● **Exercise directions**: Each entry should be quoted word for word, including every mark of punctuation.

● **Extracted material**:
- proton [periplasm] + Lactulose [periplasm] ⇌ proton [cytoplasm] + Lactulose [cytoplasm]. Lactulose transport via proton symport, periplasmatic, no gene assigned.
- D-lactate [extracellular] ⇌ D-lactate [periplasm]. D-lactate diffusion extracellular to periplasm, no gene assigned.
- proton [periplasm] + D-lactate [periplasm] ⇌ proton [cytoplasm] + D-lactate [cytoplasm]. D-Lactate Transport via Proton Symport, periplasmatic, no gene assigned.
- L-lactate [extracellular] ⇌ L-lactate [periplasm]. L-lactate diffusion extracellular to periplasm, no gene assigned.
- proton [periplasm] + L-lactate [periplasm] ⇌ proton [cytoplasm] + L-lactate [cytoplasm]. L-Lactate Reversible Transport via Proton Symport, periplasmatic, no gene assigned.
- Lactose [extracellular] ⇌ Lactose [periplasm]. Lactose diffusion extracellular to periplasm, no gene assigned.
- ATP [cytoplasm] + Water [cytoplasm] + Lactose [periplasm] → ADP [cytoplasm] + proton [cytoplasm] + Lactose [cytoplasm] + hydrogenphosphate [cytoplasm]. lactose transport via ABC system (import), periplasmatic, no gene assigned.
- proton [periplasm] + Lactose [periplasm] ⇌ proton [cytoplasm] + Lactose [cytoplasm]. Lactose transport via proton symport, periplasmatic, no gene assigned.
- L-cysteate(1-) [extracellular] ⇌ L-cysteate(1-) [periplasm]. L-cysteate(1-) diffusion extracellular to periplasm, no gene assigned.
- L-cysteate(1-) [periplasm] + ATP [cytoplasm] + Water [cytoplasm] → L-cysteate(1-) [cytoplasm] + ADP [cytoplasm] + proton [cytoplasm] + hydrogenphosphate [cytoplasm]. L-cysteate transport via ABC system, periplasmatic, no gene assigned.
- L-leucine [extracellular] ⇌ L-leucine [periplasm]. L-leucine diffusion extracellular to periplasm, no gene assigned.
- ATP [cytoplasm] + Water [cytoplasm] + L-leucine [periplasm] → ADP [cytoplasm] + proton [cytoplasm] + L-leucine [cytoplasm] + hydrogenphosphate [cytoplasm]. L-leucine transport via ABC system, periplasmatic, no gene assigned.
- proton [periplasm] + L-leucine [periplasm] ⇌ proton [cytoplasm] + L-leucine [cytoplasm]. L-leucine reversible transport via proton symport, periplasmatic, no gene assigned.
- Glycodeoxycholic Acid [extracellular] ⇌ Glycodeoxycholic Acid [periplasm]. Glycodeoxycholic Acid diffusion extracellular to periplasm, no gene assigned.
- Maltohexaose [extracellular] ⇌ Maltohexaose [periplasm]. Maltohexaose diffusion extracellular to periplasm, no gene assigned.
- ATP [cytoplasm] + Water [cytoplasm] + Maltohexaose [periplasm] → ADP [cytoplasm] + proton [cytoplasm] + Maltohexaose [cytoplasm] + hydrogenphosphate [cytoplasm]. maltohexaose transport via ABC system, periplasmatic, no gene assigned.
- maltotriose [extracellular] ⇌ maltotriose [periplasm]. maltotriose diffusion extracellular to periplasm, no gene assigned.
- ATP [cytoplasm] + Water [cytoplasm] + maltotriose [periplasm] → ADP [cytoplasm] + proton [cytoplasm] + maltotriose [cytoplasm] + hydrogenphosphate [cytoplasm]. Maltotriose transport via ABC system, periplasmatic (EC 3.6.3), no gene assigned.
- Maltose [extracellular] ⇌ Maltose [periplasm]. Maltose diffusion extracellular to periplasm, no gene assigned.
- ATP [cytoplasm] + Water [cytoplasm] + Maltose [periplasm] → ADP [cytoplasm] + proton [cytoplasm] + Maltose [cytoplasm] + hydrogenphosphate [cytoplasm]. maltose transport via ABC system, periplasmatic (EC 3.6.3.19), no gene assigned.
- Maltose [periplasm] + Phosphoenolpyruvate [cytoplasm] → Maltose 6-phosphate [cytoplasm] + Pyruvate [cytoplasm]. maltose transport via PEP:Pyr PTS, periplasmatic, no gene assigned.
- L-malate [extracellular] ⇌ L-malate [periplasm]. (S)-malate(2-) diffusion extracellular to periplasm, no gene assigned.
- L-malate [periplasm] + Sodium [periplasm] ⇌ L-malate [cytoplasm] + Sodium [cytoplasm]. na1[c]/malate symporter, periplasmatic, no gene assigned.
- proton [periplasm] + L-malate [periplasm] ⇌ proton [cytoplasm] + L-malate [cytoplasm]. L-malate reversible transport via proton symport, periplasmatic, no gene assigned.
- 2 proton [periplasm] + L-malate [periplasm] → 2 proton [cytoplasm] + L-malate [cytoplasm]. Malate transport via proton symport (2 H), periplasmatic, no gene assigned.
- D-Mannose 6-phosphate [extracellular] ⇌ D-Mannose 6-phosphate [periplasm]. D-Mannose 6-phosphate diffusion extracellular to periplasm, no gene assigned.
- D-Mannose 6-phosphate [periplasm] + 2 hydrogenphosphate [cytoplasm] → D-Mannose 6-phosphate [cytoplasm] + 2 hydrogenphosphate [periplasm]. Mannose-6-phosphate transport via phosphate antiport, periplasmatic, no gene assigned.
- mannotriose (beta-1,4) [extracellular] ⇌ mannotriose (beta-1,4) [periplasm]. mannotriose (beta-1,4) diffusion extracellular to periplasm, no gene assigned.
- ATP [cytoplasm] + Water [cytoplasm] + mannotriose (beta-1,4) [periplasm] → ADP [cytoplasm] + proton [cytoplasm] + mannotriose (beta-1,4) [cytoplasm] + hydrogenphosphate [cytoplasm]. mannotriose transport via ABC transporter, periplasmatic, no gene assigned.
- D-Mannose [extracellular] ⇌ D-Mannose [periplasm]. D-Mannose diffusion extracellular to periplasm, no gene assigned.
- ATP [cytoplasm] + Water [cytoplasm] + D-Mannose [periplasm] → ADP [cytoplasm] + proton [cytoplasm] + D-Mannose [cytoplasm] + hydrogenphosphate [cytoplasm]. mannose transport via ABC transporter, periplasmatic, no gene assigned.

● **Task output**:
- proton [periplasm] + Lactulose [periplasm] ⇌ proton [cytoplasm] + Lactulose [cytoplasm]. Lactulose transport via proton symport, periplasmatic, no gene assigned.
- D-lactate [extracellular] ⇌ D-lactate [periplasm]. D-lactate diffusion extracellular to periplasm, no gene assigned.
- proton [periplasm] + D-lactate [periplasm] ⇌ proton [cytoplasm] + D-lactate [cytoplasm]. D-Lactate Transport via Proton Symport, periplasmatic, no gene assigned.
- L-lactate [extracellular] ⇌ L-lactate [periplasm]. L-lactate diffusion extracellular to periplasm, no gene assigned.
- proton [periplasm] + L-lactate [periplasm] ⇌ proton [cytoplasm] + L-lactate [cytoplasm]. L-Lactate Reversible Transport via Proton Symport, periplasmatic, no gene assigned.
- Lactose [extracellular] ⇌ Lactose [periplasm]. Lactose diffusion extracellular to periplasm, no gene assigned.
- ATP [cytoplasm] + Water [cytoplasm] + Lactose [periplasm] → ADP [cytoplasm] + proton [cytoplasm] + Lactose [cytoplasm] + hydrogenphosphate [cytoplasm]. lactose transport via ABC system (import), periplasmatic, no gene assigned.
- proton [periplasm] + Lactose [periplasm] ⇌ proton [cytoplasm] + Lactose [cytoplasm]. Lactose transport via proton symport, periplasmatic, no gene assigned.
- L-cysteate(1-) [extracellular] ⇌ L-cysteate(1-) [periplasm]. L-cysteate(1-) diffusion extracellular to periplasm, no gene assigned.
- L-cysteate(1-) [periplasm] + ATP [cytoplasm] + Water [cytoplasm] → L-cysteate(1-) [cytoplasm] + ADP [cytoplasm] + proton [cytoplasm] + hydrogenphosphate [cytoplasm]. L-cysteate transport via ABC system, periplasmatic, no gene assigned.
- L-leucine [extracellular] ⇌ L-leucine [periplasm]. L-leucine diffusion extracellular to periplasm, no gene assigned.
- ATP [cytoplasm] + Water [cytoplasm] + L-leucine [periplasm] → ADP [cytoplasm] + proton [cytoplasm] + L-leucine [cytoplasm] + hydrogenphosphate [cytoplasm]. L-leucine transport via ABC system, periplasmatic, no gene assigned.
- proton [periplasm] + L-leucine [periplasm] ⇌ proton [cytoplasm] + L-leucine [cytoplasm]. L-leucine reversible transport via proton symport, periplasmatic, no gene assigned.
- Glycodeoxycholic Acid [extracellular] ⇌ Glycodeoxycholic Acid [periplasm]. Glycodeoxycholic Acid diffusion extracellular to periplasm, no gene assigned.
- Maltohexaose [extracellular] ⇌ Maltohexaose [periplasm]. Maltohexaose diffusion extracellular to periplasm, no gene assigned.
- ATP [cytoplasm] + Water [cytoplasm] + Maltohexaose [periplasm] → ADP [cytoplasm] + proton [cytoplasm] + Maltohexaose [cytoplasm] + hydrogenphosphate [cytoplasm]. maltohexaose transport via ABC system, periplasmatic, no gene assigned.
- maltotriose [extracellular] ⇌ maltotriose [periplasm]. maltotriose diffusion extracellular to periplasm, no gene assigned.
- ATP [cytoplasm] + Water [cytoplasm] + maltotriose [periplasm] → ADP [cytoplasm] + proton [cytoplasm] + maltotriose [cytoplasm] + hydrogenphosphate [cytoplasm]. Maltotriose transport via ABC system, periplasmatic (EC 3.6.3), no gene assigned.
- Maltose [extracellular] ⇌ Maltose [periplasm]. Maltose diffusion extracellular to periplasm, no gene assigned.
- ATP [cytoplasm] + Water [cytoplasm] + Maltose [periplasm] → ADP [cytoplasm] + proton [cytoplasm] + Maltose [cytoplasm] + hydrogenphosphate [cytoplasm]. maltose transport via ABC system, periplasmatic (EC 3.6.3.19), no gene assigned.
- Maltose [periplasm] + Phosphoenolpyruvate [cytoplasm] → Maltose 6-phosphate [cytoplasm] + Pyruvate [cytoplasm]. maltose transport via PEP:Pyr PTS, periplasmatic, no gene assigned.
- L-malate [extracellular] ⇌ L-malate [periplasm]. (S)-malate(2-) diffusion extracellular to periplasm, no gene assigned.
- L-malate [periplasm] + Sodium [periplasm] ⇌ L-malate [cytoplasm] + Sodium [cytoplasm]. na1[c]/malate symporter, periplasmatic, no gene assigned.
- proton [periplasm] + L-malate [periplasm] ⇌ proton [cytoplasm] + L-malate [cytoplasm]. L-malate reversible transport via proton symport, periplasmatic, no gene assigned.
- 2 proton [periplasm] + L-malate [periplasm] → 2 proton [cytoplasm] + L-malate [cytoplasm]. Malate transport via proton symport (2 H), periplasmatic, no gene assigned.
- D-Mannose 6-phosphate [extracellular] ⇌ D-Mannose 6-phosphate [periplasm]. D-Mannose 6-phosphate diffusion extracellular to periplasm, no gene assigned.
- D-Mannose 6-phosphate [periplasm] + 2 hydrogenphosphate [cytoplasm] → D-Mannose 6-phosphate [cytoplasm] + 2 hydrogenphosphate [periplasm]. Mannose-6-phosphate transport via phosphate antiport, periplasmatic, no gene assigned.
- mannotriose (beta-1,4) [extracellular] ⇌ mannotriose (beta-1,4) [periplasm]. mannotriose (beta-1,4) diffusion extracellular to periplasm, no gene assigned.
- ATP [cytoplasm] + Water [cytoplasm] + mannotriose (beta-1,4) [periplasm] → ADP [cytoplasm] + proton [cytoplasm] + mannotriose (beta-1,4) [cytoplasm] + hydrogenphosphate [cytoplasm]. mannotriose transport via ABC transporter, periplasmatic, no gene assigned.
- D-Mannose [extracellular] ⇌ D-Mannose [periplasm]. D-Mannose diffusion extracellular to periplasm, no gene assigned.
- ATP [cytoplasm] + Water [cytoplasm] + D-Mannose [periplasm] → ADP [cytoplasm] + proton [cytoplasm] + D-Mannose [cytoplasm] + hydrogenphosphate [cytoplasm]. mannose transport via ABC transporter, periplasmatic, no gene assigned.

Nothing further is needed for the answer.